• Required work
Starting at the line that contains "2-phosphotransferase, EC 2.7.1.50" and ending at the line that contains "Beta oxidation of", the lines below are to be given again exactly, with nothing added.

==*==

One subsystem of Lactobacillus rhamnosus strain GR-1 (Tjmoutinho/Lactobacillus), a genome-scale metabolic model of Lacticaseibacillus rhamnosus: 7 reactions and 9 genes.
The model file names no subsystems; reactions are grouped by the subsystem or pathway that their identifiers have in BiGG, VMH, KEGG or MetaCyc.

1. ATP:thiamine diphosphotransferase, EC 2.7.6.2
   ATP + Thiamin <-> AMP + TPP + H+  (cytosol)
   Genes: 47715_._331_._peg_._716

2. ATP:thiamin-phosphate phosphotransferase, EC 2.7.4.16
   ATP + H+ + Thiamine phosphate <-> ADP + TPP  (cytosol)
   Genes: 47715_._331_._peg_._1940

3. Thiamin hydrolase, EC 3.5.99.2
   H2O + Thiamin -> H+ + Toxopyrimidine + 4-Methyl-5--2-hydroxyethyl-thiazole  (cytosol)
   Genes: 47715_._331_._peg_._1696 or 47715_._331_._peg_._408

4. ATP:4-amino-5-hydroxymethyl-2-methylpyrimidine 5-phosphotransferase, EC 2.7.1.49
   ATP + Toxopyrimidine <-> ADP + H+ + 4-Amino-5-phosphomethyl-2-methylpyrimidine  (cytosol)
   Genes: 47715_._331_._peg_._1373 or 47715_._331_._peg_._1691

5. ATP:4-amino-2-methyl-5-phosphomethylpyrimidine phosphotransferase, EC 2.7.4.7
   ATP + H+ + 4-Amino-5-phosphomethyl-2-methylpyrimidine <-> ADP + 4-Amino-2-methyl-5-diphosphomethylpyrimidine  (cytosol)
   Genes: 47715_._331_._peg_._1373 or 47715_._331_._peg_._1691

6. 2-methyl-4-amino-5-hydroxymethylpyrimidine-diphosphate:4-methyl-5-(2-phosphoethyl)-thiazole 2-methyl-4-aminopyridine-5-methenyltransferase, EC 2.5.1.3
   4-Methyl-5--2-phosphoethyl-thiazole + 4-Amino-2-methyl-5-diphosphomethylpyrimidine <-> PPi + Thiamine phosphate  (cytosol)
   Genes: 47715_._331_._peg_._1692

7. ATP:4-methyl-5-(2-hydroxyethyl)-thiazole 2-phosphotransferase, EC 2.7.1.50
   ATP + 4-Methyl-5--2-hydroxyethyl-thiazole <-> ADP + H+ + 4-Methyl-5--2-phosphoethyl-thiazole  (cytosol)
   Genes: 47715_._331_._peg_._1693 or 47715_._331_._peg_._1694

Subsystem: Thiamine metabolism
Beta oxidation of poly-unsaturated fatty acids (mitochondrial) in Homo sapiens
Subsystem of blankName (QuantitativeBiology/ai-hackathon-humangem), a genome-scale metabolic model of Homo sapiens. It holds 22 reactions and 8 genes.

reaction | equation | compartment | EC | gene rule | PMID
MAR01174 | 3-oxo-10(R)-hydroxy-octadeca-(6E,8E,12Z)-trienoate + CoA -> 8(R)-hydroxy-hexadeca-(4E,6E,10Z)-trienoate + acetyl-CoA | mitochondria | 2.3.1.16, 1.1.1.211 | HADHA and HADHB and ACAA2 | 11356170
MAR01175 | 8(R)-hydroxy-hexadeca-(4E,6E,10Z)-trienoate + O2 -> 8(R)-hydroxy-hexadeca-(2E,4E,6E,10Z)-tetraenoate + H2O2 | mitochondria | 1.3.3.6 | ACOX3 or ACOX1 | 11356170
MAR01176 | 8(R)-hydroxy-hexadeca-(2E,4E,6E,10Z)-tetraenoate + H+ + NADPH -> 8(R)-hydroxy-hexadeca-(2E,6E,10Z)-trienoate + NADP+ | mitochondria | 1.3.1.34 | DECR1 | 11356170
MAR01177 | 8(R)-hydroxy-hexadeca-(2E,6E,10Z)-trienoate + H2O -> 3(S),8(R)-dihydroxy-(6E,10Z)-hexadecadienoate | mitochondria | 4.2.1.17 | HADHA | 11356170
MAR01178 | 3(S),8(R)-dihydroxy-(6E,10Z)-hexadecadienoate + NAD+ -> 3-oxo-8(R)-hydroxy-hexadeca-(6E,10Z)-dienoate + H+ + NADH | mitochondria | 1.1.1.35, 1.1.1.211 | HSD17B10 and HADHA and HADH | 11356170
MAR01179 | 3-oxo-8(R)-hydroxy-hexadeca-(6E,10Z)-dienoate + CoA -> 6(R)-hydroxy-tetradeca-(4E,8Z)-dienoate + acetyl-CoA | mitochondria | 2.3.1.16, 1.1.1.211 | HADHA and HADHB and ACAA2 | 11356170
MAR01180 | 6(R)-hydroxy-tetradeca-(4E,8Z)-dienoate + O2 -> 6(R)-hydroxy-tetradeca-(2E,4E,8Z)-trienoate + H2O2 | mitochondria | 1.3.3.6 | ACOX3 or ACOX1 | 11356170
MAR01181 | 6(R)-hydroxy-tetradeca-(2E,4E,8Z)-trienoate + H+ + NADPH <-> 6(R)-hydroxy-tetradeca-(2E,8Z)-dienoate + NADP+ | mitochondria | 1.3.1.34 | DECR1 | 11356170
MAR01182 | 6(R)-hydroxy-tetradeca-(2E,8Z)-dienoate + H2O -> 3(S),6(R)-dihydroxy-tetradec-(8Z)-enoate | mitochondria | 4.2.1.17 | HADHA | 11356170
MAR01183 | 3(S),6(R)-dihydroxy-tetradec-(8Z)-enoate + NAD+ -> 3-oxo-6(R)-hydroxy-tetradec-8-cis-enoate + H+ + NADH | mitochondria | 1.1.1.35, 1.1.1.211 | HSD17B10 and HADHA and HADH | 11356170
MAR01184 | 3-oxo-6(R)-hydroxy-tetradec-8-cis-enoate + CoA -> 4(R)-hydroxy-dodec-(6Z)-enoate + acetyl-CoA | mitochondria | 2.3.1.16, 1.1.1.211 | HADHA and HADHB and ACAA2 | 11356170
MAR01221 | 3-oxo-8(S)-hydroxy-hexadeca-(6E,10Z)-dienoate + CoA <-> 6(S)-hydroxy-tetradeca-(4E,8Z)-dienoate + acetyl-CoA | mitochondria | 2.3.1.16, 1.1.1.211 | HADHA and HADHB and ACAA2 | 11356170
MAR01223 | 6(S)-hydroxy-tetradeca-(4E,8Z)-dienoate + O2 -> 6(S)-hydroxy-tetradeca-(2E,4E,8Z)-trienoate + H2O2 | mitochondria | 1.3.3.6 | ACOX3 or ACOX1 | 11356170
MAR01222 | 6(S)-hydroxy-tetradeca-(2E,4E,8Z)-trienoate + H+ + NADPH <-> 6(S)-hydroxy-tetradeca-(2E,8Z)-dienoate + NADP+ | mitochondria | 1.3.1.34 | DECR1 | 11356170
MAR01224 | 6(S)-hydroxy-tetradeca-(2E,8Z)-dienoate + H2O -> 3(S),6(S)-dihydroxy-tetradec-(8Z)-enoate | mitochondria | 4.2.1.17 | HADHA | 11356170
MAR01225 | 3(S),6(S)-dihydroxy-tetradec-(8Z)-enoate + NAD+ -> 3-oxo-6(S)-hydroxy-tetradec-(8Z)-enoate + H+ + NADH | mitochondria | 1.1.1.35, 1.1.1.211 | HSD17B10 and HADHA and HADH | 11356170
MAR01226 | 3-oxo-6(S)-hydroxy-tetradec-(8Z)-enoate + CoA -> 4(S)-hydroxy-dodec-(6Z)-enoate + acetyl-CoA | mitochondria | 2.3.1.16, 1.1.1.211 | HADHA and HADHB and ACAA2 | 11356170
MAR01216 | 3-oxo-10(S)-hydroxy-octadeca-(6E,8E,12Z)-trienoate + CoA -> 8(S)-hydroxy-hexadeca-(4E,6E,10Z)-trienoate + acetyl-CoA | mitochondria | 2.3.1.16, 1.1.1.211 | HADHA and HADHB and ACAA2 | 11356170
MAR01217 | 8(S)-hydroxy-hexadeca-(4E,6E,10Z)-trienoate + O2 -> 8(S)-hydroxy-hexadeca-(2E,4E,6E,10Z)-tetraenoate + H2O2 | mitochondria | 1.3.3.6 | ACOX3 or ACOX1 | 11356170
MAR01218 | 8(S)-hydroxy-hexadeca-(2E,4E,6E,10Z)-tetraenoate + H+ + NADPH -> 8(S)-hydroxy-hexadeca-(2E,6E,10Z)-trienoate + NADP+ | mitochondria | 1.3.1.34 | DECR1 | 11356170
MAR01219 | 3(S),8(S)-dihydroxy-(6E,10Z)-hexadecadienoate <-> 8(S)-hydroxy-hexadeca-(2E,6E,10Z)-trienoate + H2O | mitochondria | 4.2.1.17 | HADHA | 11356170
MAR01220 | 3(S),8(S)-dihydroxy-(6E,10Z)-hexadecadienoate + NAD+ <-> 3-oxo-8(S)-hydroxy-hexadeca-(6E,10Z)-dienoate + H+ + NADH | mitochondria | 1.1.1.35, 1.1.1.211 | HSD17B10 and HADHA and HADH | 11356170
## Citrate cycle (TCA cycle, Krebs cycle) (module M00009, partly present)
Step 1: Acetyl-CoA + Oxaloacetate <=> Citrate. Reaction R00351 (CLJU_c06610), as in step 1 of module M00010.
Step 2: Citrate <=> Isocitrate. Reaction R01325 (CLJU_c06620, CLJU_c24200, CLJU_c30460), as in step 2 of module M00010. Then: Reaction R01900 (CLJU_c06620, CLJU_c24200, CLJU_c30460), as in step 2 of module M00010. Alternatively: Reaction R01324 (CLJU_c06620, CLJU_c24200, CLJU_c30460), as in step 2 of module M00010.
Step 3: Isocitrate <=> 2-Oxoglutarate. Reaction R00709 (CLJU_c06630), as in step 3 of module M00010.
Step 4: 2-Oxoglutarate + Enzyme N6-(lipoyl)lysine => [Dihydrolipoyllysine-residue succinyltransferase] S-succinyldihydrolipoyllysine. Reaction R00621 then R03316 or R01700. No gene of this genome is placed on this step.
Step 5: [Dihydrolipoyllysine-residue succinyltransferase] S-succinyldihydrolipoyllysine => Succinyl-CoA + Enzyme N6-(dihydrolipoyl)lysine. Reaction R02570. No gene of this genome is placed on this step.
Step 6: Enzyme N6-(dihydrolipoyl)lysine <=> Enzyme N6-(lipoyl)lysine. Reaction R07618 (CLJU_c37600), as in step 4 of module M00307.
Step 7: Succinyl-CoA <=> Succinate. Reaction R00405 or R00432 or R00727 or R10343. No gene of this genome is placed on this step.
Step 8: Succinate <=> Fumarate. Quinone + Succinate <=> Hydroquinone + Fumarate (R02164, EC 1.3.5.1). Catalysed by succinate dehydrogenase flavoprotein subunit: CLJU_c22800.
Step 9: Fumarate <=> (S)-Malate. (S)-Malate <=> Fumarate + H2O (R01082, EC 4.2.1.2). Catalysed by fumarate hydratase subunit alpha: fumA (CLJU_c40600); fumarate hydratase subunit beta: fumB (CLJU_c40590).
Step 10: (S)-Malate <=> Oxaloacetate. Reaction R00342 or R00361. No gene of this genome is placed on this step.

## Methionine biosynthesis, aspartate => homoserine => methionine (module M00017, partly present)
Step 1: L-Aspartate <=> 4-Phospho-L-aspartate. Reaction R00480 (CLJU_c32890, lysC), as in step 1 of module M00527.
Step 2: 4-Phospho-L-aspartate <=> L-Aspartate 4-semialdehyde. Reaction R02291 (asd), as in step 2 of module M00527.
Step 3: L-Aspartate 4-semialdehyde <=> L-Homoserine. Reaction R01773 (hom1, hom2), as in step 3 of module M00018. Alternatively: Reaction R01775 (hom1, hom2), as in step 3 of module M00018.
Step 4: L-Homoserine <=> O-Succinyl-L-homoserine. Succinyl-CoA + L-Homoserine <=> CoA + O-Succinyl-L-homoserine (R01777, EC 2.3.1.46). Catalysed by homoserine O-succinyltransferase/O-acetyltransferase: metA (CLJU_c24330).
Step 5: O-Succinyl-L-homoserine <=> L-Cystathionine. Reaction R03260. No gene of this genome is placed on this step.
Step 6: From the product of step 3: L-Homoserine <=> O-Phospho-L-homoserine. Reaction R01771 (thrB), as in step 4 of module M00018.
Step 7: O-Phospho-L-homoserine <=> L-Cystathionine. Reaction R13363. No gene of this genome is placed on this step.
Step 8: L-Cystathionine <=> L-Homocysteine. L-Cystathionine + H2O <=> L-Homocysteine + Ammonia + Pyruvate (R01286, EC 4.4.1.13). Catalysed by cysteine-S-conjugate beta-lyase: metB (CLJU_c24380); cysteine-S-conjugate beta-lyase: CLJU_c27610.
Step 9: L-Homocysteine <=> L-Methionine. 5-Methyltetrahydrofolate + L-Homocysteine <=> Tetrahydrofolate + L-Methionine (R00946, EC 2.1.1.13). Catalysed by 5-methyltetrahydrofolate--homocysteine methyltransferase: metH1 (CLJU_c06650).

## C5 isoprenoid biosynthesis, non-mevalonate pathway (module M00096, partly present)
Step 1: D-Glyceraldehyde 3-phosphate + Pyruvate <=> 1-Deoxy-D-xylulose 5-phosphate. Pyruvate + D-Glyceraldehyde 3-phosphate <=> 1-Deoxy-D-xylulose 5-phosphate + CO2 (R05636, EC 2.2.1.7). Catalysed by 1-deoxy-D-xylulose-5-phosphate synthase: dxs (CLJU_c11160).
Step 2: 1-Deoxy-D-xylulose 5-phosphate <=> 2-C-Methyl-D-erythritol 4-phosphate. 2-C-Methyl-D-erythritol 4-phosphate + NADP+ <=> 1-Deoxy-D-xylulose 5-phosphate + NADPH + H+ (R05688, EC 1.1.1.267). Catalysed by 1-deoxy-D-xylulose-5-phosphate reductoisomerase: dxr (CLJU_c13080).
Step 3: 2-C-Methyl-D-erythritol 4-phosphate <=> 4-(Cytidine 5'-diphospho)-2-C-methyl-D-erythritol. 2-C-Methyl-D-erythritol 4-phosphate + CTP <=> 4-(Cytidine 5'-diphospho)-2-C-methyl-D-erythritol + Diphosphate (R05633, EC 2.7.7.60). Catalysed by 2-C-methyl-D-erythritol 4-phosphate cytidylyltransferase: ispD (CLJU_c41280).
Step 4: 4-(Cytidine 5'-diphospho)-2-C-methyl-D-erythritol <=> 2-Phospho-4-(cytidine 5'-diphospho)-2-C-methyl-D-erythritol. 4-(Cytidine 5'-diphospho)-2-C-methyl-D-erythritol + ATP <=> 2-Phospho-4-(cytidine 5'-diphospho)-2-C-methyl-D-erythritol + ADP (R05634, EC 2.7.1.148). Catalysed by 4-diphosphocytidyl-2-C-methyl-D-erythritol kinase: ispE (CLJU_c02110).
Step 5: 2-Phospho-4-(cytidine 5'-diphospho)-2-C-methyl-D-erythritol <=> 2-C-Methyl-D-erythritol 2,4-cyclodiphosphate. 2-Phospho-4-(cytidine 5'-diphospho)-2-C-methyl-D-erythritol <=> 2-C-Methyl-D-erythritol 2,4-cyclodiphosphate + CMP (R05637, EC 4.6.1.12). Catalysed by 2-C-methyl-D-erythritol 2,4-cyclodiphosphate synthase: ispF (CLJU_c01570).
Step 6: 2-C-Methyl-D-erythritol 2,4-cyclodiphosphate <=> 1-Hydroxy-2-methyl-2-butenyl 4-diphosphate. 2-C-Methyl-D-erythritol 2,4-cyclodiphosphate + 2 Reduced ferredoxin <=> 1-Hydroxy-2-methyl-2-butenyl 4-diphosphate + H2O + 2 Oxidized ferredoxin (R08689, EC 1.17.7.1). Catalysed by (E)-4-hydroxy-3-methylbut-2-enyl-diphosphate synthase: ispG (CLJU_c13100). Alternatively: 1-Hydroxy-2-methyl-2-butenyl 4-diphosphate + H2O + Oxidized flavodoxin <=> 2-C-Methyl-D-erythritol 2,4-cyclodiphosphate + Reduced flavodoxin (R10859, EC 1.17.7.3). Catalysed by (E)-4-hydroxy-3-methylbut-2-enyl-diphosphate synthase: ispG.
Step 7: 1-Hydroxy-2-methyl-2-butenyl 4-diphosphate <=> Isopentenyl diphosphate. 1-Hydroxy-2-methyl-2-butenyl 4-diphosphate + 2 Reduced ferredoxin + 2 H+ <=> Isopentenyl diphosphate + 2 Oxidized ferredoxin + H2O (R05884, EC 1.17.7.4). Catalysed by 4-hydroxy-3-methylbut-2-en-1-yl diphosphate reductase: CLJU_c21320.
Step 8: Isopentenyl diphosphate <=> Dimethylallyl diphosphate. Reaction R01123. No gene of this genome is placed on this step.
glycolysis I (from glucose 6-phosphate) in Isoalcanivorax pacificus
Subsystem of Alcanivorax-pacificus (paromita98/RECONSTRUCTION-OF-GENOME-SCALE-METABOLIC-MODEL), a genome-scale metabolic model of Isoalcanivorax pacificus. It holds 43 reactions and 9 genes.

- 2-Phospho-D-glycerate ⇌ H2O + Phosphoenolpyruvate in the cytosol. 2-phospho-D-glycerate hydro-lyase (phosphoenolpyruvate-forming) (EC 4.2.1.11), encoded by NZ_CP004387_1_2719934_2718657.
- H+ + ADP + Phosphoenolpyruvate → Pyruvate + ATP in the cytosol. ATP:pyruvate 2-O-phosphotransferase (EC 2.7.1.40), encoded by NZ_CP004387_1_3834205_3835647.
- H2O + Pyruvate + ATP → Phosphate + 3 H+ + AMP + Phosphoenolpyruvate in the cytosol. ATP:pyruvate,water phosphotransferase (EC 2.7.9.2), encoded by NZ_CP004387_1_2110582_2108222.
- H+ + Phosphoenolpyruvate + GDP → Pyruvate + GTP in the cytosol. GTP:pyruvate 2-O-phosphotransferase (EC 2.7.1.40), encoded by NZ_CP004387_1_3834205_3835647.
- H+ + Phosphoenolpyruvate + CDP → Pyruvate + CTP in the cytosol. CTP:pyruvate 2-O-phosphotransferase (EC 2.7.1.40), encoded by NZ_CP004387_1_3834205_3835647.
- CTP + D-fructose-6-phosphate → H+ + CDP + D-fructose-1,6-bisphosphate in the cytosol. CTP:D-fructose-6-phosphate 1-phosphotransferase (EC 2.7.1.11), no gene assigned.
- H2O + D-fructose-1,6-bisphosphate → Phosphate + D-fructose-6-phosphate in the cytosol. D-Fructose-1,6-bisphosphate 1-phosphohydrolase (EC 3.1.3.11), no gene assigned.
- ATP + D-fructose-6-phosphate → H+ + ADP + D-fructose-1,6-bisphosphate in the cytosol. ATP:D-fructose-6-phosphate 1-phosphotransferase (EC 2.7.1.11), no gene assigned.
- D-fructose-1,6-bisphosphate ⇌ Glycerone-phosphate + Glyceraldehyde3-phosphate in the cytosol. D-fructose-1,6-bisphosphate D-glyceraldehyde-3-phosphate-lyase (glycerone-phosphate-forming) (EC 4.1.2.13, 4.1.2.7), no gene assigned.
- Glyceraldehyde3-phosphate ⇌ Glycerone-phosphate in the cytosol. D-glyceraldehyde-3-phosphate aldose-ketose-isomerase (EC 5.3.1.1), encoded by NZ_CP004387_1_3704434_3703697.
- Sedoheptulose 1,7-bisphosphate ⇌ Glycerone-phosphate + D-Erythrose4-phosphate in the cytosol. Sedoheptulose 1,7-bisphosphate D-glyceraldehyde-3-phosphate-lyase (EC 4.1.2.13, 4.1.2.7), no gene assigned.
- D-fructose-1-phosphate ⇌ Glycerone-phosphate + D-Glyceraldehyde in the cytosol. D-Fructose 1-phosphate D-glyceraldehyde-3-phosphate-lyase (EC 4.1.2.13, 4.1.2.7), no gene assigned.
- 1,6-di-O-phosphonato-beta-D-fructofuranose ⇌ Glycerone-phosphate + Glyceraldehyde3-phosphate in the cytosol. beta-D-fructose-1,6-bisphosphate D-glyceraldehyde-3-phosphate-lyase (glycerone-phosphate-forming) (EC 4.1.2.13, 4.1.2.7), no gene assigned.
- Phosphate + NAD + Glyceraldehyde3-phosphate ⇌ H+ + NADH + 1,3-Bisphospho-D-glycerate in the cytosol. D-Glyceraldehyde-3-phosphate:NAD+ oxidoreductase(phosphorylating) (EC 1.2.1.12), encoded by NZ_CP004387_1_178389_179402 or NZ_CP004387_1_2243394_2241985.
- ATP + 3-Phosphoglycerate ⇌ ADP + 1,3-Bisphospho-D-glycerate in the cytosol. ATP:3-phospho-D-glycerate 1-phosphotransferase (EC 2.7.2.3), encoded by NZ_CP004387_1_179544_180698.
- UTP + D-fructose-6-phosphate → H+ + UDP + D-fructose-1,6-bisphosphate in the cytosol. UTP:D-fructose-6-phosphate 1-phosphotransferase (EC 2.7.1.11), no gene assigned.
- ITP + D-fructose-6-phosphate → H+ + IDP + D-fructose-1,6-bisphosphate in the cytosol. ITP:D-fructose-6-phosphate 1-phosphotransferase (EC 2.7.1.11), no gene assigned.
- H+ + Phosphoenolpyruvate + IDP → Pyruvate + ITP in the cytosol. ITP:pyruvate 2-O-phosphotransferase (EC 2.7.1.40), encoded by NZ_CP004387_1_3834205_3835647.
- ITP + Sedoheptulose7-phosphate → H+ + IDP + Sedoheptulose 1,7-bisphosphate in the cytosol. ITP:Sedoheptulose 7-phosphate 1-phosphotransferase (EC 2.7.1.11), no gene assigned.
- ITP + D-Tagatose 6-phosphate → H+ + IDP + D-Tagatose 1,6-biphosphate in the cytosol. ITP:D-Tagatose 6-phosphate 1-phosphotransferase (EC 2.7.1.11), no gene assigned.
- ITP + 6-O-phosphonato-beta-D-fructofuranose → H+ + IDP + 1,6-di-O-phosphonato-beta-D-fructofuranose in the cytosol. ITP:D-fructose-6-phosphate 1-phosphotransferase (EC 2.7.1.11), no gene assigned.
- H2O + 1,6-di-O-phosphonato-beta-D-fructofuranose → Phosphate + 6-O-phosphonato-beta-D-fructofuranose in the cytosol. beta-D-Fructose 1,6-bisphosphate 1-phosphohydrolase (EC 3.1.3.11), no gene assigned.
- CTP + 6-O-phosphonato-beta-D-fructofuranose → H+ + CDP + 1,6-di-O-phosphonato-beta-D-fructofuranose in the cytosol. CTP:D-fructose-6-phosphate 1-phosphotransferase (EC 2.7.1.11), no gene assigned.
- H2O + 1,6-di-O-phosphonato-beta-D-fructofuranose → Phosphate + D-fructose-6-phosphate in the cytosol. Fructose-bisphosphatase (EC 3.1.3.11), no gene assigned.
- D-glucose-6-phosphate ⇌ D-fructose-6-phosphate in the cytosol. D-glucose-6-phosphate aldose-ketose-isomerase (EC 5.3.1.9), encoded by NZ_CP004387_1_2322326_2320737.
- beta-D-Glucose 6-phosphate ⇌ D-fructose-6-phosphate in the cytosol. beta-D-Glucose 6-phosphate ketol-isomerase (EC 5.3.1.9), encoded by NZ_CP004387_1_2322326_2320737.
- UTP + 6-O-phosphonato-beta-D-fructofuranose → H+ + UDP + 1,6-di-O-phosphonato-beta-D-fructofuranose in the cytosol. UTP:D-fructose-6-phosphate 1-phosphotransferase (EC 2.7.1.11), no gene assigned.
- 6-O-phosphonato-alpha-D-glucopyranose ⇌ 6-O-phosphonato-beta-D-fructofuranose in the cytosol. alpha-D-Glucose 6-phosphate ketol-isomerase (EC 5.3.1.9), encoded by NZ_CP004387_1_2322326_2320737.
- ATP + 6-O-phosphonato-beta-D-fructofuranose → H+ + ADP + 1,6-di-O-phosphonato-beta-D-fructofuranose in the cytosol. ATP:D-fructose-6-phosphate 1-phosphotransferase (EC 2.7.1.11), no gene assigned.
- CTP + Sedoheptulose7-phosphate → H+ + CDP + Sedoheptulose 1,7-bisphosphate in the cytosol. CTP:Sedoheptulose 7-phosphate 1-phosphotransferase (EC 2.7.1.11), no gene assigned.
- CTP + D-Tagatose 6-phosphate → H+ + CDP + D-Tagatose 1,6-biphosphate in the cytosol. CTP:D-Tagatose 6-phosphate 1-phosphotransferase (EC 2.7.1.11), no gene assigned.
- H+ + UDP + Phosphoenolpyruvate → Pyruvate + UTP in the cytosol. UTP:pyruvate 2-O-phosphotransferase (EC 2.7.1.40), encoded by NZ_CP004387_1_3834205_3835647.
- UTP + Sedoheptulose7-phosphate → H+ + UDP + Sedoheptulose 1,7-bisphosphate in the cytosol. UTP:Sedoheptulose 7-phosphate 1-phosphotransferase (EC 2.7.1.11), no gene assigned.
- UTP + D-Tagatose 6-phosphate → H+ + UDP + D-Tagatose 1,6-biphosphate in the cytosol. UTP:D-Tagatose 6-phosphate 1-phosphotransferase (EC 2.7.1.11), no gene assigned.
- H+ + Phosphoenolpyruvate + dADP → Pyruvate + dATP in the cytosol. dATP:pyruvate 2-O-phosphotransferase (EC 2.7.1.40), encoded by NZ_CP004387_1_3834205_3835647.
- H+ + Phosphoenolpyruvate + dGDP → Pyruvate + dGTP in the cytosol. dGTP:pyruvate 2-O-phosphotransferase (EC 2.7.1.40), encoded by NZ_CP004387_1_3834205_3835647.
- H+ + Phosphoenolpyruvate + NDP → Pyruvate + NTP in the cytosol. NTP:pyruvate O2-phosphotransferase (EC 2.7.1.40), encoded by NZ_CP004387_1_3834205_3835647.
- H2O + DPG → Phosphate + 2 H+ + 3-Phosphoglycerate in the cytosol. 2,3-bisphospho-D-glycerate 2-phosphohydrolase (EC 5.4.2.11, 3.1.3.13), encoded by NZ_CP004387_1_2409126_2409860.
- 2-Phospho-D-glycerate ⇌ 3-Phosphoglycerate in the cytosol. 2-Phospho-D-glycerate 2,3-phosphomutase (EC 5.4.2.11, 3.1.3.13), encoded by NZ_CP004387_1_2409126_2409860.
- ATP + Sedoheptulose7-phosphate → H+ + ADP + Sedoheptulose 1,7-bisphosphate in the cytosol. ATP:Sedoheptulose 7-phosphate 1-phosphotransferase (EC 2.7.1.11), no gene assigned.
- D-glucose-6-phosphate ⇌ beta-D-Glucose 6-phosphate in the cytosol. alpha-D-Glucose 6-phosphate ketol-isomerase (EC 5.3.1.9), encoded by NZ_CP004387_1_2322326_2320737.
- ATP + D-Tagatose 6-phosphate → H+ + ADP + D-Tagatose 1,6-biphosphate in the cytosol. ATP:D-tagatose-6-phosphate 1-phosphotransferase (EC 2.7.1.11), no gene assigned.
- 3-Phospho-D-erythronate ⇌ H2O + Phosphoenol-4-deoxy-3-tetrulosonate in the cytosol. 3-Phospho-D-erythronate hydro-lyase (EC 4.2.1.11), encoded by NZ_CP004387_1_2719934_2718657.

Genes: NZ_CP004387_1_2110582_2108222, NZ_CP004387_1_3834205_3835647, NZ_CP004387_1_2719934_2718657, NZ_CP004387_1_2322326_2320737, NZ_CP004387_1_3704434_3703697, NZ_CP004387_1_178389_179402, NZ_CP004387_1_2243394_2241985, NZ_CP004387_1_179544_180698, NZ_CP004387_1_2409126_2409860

==*==

• Task result
7. ATP:4-methyl-5-(2-hydroxyethyl)-thiazole 2-phosphotransferase, EC 2.7.1.50
   ATP + 4-Methyl-5--2-hydroxyethyl-thiazole <-> ADP + H+ + 4-Methyl-5--2-phosphoethyl-thiazole  (cytosol)
   Genes: 47715_._331_._peg_._1693 or 47715_._331_._peg_._1694

Subsystem: Thiamine metabolism
Beta oxidation of poly-unsaturated fatty acids (mitochondrial) in Homo sapiens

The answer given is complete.